GOAL OF THE EXERCISE: Those lines of the following listing which contain the string "exonuclease" should be returned.
*** Block opens ***
A KEGG organism pathway
Organism: Psychrobacter sp. KFRI-CH2-11 (Prokaryotes > Bacteria > other Gammaproteobacteria > Psychrobacter)

[Genes]
mutS (AADH33_11440): (GenBank) DNA mismatch repair protein MutS [K03555]
mutL (AADH33_07620): (GenBank) DNA mismatch repair endonuclease MutL [K03572]
xseA (AADH33_05630): (GenBank) exodeoxyribonuclease VII large subunit [K03601; EC 3.1.11.6]
xseB (AADH33_05625): (GenBank) exodeoxyribonuclease VII small subunit [K03602; EC 3.1.11.6]
AADH33_01460: DUF3820 family protein [K10857; EC 3.1.11.-]
recJ (AADH33_08985): (GenBank) single-stranded-DNA-specific exonuclease RecJ [K07462; EC 3.1.-.-]
ssb (AADH33_02760): (GenBank) single-stranded DNA-binding protein [K03111]
dnaE (AADH33_06270): (GenBank) DNA polymerase III subunit alpha [K02337; EC 2.7.7.7]
dnaN (AADH33_12975): (GenBank) DNA polymerase III subunit beta [K02338; EC 2.7.7.7]
dnaX (AADH33_07070): (GenBank) DNA polymerase III subunit gamma/tau [K02343; EC 2.7.7.7]
AADH33_09755: DNA polymerase III subunit delta [K02340; EC 2.7.7.7]
AADH33_05505: DNA polymerase III subunit delta' [K02341; EC 2.7.7.7]
AADH33_10540: 3'-5' exonuclease [K02342; EC 2.7.7.7]
dnaQ (AADH33_08345): (GenBank) DNA polymerase III subunit epsilon [K14159; EC 3.1.26.4, 2.7.7.7]
AADH33_12695: DNA polymerase III subunit chi [K02339; EC 2.7.7.7]
ligA (AADH33_11030): (GenBank) NAD-dependent DNA ligase LigA [K01972; EC 6.5.1.2]

This pathway is Mismatch repair - Psychrobacter sp. KFRI-CH2-11.
KEGG pathway psyk03430
Class: Genetic Information Processing > Replication and repair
*** Block closes ***
RESULT FOR THIS EXERCISE:
recJ (AADH33_08985): (GenBank) single-stranded-DNA-specific exonuclease RecJ [K07462; EC 3.1.-.-]
AADH33_10540: 3'-5' exonuclease [K02342; EC 2.7.7.7]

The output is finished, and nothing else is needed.